Leggy smiled again, bitterly to himself. Things really had been getting bad in San Nuyammo. They'd long since run out of gasoline, and from the looks of things (an abundance of 'wanted' signs on the public boards, and angry haggling over high prices at the fuel stands) the entire world was running low on fuel. Leggy frowned and shook his head sadly.

Without gasoline, there'd been no need for the generator--and with no generator there's no need for old Leggy. San Nuyammo had ceased to be the welcoming haven it had once tried to be, so many years ago.

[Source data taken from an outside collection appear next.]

Thecc1EG036642 Thecc1EG036667 Thecc1EG036686 Thecc1EG036712 Thecc1EG036715 Thecc1EG036717 Thecc1EG036718 Thecc1EG036719 Thecc1EG036727 Thecc1EG036745 Thecc1EG036749 Thecc1EG036754 Thecc1EG036759 Thecc1EG036766 Thecc1EG036772 Thecc1EG036773 Thecc1EG036774 Thecc1EG036780 Thecc1EG036781 Thecc1EG036793 Thecc1EG036794 Thecc1EG036801 Thecc1EG036803 Thecc1EG036806 Thecc1EG036809
Thecc1EG036817 Thecc1EG036818 Thecc1EG036820 Thecc1EG036828 Thecc1EG036829 Thecc1EG036834 Thecc1EG036842 Thecc1EG036844 Thecc1EG036845 Thecc1EG036861 Thecc1EG036862 Thecc1EG036865 Thecc1EG036868 Thecc1EG036870 Thecc1EG036872 Thecc1EG036874 Thecc1EG036875 Thecc1EG036885 Thecc1EG036888 Thecc1EG036894 Thecc1EG036898 Thecc1EG036900 Thecc1EG036901 Thecc1EG036904 Thecc1EG036908
Thecc1EG036910 Thecc1EG036911 Thecc1EG036914 Thecc1EG036916 Thecc1EG036925 Thecc1EG036928 Thecc1EG036931 Thecc1EG036937 Thecc1EG036942 Thecc1EG036944 Thecc1EG036949 Thecc1EG036953 Thecc1EG036959 Thecc1EG036963 Thecc1EG036964 Thecc1EG036968 Thecc1EG036969 Thecc1EG036977 Thecc1EG036979 Thecc1EG036983 Thecc1EG036984 Thecc1EG036985 Thecc1EG036986 Thecc1EG036987 Thecc1EG036988
Thecc1EG036992 Thecc1EG036999 Thecc1EG037000 Thecc1EG037001 Thecc1EG037010 Thecc1EG037016 Thecc1EG037030 Thecc1EG037031 Thecc1EG037032 Thecc1EG037035 Thecc1EG037040 Thecc1EG037041 Thecc1EG037048 Thecc1EG037054 Thecc1EG037057 Thecc1EG037060 Thecc1EG037062 Thecc1EG037065 Thecc1EG037068 Thecc1EG037072 Thecc1EG037073 Thecc1EG037076 Thecc1EG037078 Thecc1EG037080 Thecc1EG037083
Thecc1EG037084 Thecc1EG037085 Thecc1EG037088 Thecc1EG037096 Thecc1EG037098 Thecc1EG037099 Thecc1EG037102 Thecc1EG037106 Thecc1EG037107 Thecc1EG037119 Thecc1EG037125 Thecc1EG037135 Thecc1EG037136 Thecc1EG037137 Thecc1EG037143 Thecc1EG037144 Thecc1EG037146 Thecc1EG037153 Thecc1EG037158 Thecc1EG037159 Thecc1EG037162 Thecc1EG037166 Thecc1EG037169 Thecc1EG037170 Thecc1EG037181
Thecc1EG037189 Thecc1EG037194 Thecc1EG037198 Thecc1EG037199 Thecc1EG037210 Thecc1EG037211 Thecc1EG037216 Thecc1EG037234 Thecc1EG037236 Thecc1EG037241 Thecc1EG037245 Thecc1EG037246 Thecc1EG037247 Thecc1EG037249 Thecc1EG037252 Thecc1EG037260 Thecc1EG037261 Thecc1EG037267 Thecc1EG037270 Thecc1EG037274 Thecc1EG037276 Thecc1EG037282 Thecc1EG037285 Thecc1EG037288 Thecc1EG037289
Thecc1EG037290 Thecc1EG037291 Thecc1EG037293 Thecc1EG037300 Thecc1EG037303 Thecc1EG037306 Thecc1EG037310 Thecc1EG037325 Thecc1EG037326 Thecc1EG037331 Thecc1EG037349 Thecc1EG037361 Thecc1EG037362 Thecc1EG037368 Thecc1EG037373 Thecc1EG037376 Thecc1EG037377 Thecc1EG037379 Thecc1EG037380 Thecc1EG037381 Thecc1EG037383 Thecc1EG037385 Thecc1EG037387 Thecc1EG037390 Thecc1EG037391
Thecc1EG037392 Thecc1EG037394 Thecc1EG037396 Thecc1EG037398 Thecc1EG037399 Thecc1EG037402 Thecc1EG037406 Thecc1EG037408 Thecc1EG037409 Thecc1EG037427 Thecc1EG037428 Thecc1EG037429 Thecc1EG037432 Thecc1EG037442 Thecc1EG037444 Thecc1EG037445 Thecc1EG037451 Thecc1EG037454 Thecc1EG037460 Thecc1EG037461 Thecc1EG037463 Thecc1EG037464 Thecc1EG037484 Thecc1EG037487 Thecc1EG037488
Thecc1EG037495 Thecc1EG037502 Thecc1EG037506 Thecc1EG037514 Thecc1EG037517 Thecc1EG037518 Thecc1EG037519 Thecc1EG037528 Thecc1EG037529 Thecc1EG037538 Thecc1EG037544 Thecc1EG037550 Thecc1EG037555 Thecc1EG037563 Thecc1EG037574 Thecc1EG037576 Thecc1EG037585 Thecc1EG037595 Thecc1EG037600 Thecc1EG037604 Thecc1EG037607 Thecc1EG037624 Thecc1EG037625 Thecc1EG037631 Thecc1EG037632
Thecc1EG037636 Thecc1EG037640 Thecc1EG037645 Thecc1EG037648 Thecc1EG037666 Thecc1EG037671 Thecc1EG037672 Thecc1EG037673 Thecc1EG037676 Thecc1EG037684 Thecc1EG037687 Thecc1EG037690 Thecc1EG037691 Thecc1EG037695 Thecc1EG037696 Thecc1EG037697 Thecc1EG037713 Thecc1EG037730 Thecc1EG037742 Thecc1EG037746 Thecc1EG037747 Thecc1EG037755 Thecc1EG037756 Thecc1EG037757 Thecc1EG037759
Thecc1EG037768 Thecc1EG037770 Thecc1EG037771 Thecc1EG037772 Thecc1EG037782 Thecc1EG037783 Thecc1EG037785 Thecc1EG037786 Thecc1EG037789 Thecc1EG037801 Thecc1EG037809 Thecc1EG037811 Thecc1EG037814 Thecc1EG037816 Thecc1EG037818 Thecc1EG037820 Thecc1EG037821 Thecc1EG037824 Thecc1EG037825 Thecc1EG037828 Thecc1EG037833 Thecc1EG037835 Thecc1EG037836 Thecc1EG037837 Thecc1EG037838
Thecc1EG037840 Thecc1EG037845 Thecc1EG037852 Thecc1EG037857 Thecc1EG037860 Thecc1EG037861 Thecc1EG037882 Thecc1EG037893 Thecc1EG037894 Thecc1EG037896 Thecc1EG037904 Thecc1EG037913 Thecc1EG037919 Thecc1EG037920 Thecc1EG037923 Thecc1EG037924 Thecc1EG037925 Thecc1EG037927 Thecc1EG037934 Thecc1EG037935 Thecc1EG037941 Thecc1EG037945 Thecc1EG037947 Thecc1EG037950 Thecc1EG037951
Thecc1EG037952 Thecc1EG037954 Thecc1EG037956 Thecc1EG037958 Thecc1EG037964 Thecc1EG037969 Thecc1EG037970 Thecc1EG037980 Thecc1EG037982 Thecc1EG037986 Thecc1EG037999 Thecc1EG038000 Thecc1EG038001 Thecc1EG038005 Thecc1EG038006 Thecc1EG038012 Thecc1EG038014 Thecc1EG038026 Thecc1EG038029 Thecc1EG038031 Thecc1EG038032 Thecc1EG038045 Thecc1EG038049 Thecc1EG038054 Thecc1EG038060
Thecc1EG038064 Thecc1EG038088 Thecc1EG038091 Thecc1EG038093 Thecc1EG038094 Thecc1EG038100 Thecc1EG038104 Thecc1EG038105 Thecc1EG038110 Thecc1EG038116 Thecc1EG038121 Thecc1EG038126 Thecc1EG038129 Thecc1EG038130 Thecc1EG038131 Thecc1EG038132 Thecc1EG038133 Thecc1EG038136 Thecc1EG038138 Thecc1EG038143 Thecc1EG038145 Thecc1EG038151 Thecc1EG038152 Thecc1EG038159 Thecc1EG038162
Thecc1EG038164 Thecc1EG038171 Thecc1EG038180 Thecc1EG038183 Thecc1EG038184 Thecc1EG038188 Thecc1EG038199 Thecc1EG038204 Thecc1EG038205 Thecc1EG038230 Thecc1EG038232 Thecc1EG038233 Thecc1EG038236 Thecc1EG038252 Thecc1EG038253 Thecc1EG038259 Thecc1EG038264 Thecc1EG038266 Thecc1EG038269 Thecc1EG038276 Thecc1EG038279 Thecc1EG038280 Thecc1EG038288 Thecc1EG038295 Thecc1EG038304
Thecc1EG038307 Thecc1EG038308 Thecc1EG038311 Thecc1EG038312 Thecc1EG038313 Thecc1EG038316 Thecc1EG038317 Thecc1EG038329 Thecc1EG038333 Thecc1EG038349 Thecc1EG038353 Thecc1EG038357 Thecc1EG038367 Thecc1EG038375 Thecc1EG038377 Thecc1EG038390 Thecc1EG038394 Thecc1EG038397 Thecc1EG038403 Thecc1EG038404 Thecc1EG038409 Thecc1EG038413 Thecc1EG038420 Thecc1EG038425 Thecc1EG038431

The Judges had been rationing food with a conservative hand, to be sure, and it had been quite a while since he'd had anything more than a slab of bacon fat to eat. The old man just wasn't high on the food priority list these days, not without gasoline for the generator. Leggy hated to admit it, but a part of him even welcomed his recent kidnapping--if he hadn't left the camp, there was no telling what might eventually have become of him. He hated to even think about it--he'd grown weak and complacent during his days in San Nuyammo, the days since he'd lost his legs to that foul fucking insect. He missed his life a rogue, as a marshall--scouring the wastelands, searching for adventure. He hated what that bug had done to him, and how the cowardice instilled in him by his disability made him detest the man he'd become. He despised being a cripple.

Leggy turned to the west, the direction from which they'd come. People in desert gear milled about, all with hurried business of their own. Turbans and gas masks abounded. Bedouins, Leggy smiled, that's what we'd have been called in days gone by.

Leggy was certain that Levitton must have it's share of brothels, but if it did, he had no idea where they were. There was no special lady in his life, there never had been, in Levitton or anywhere else. It had just been talk to get away from Derek with no questions asked. Let the little bastard think of him as nothing more than a dirty old cripple. It was safer that way.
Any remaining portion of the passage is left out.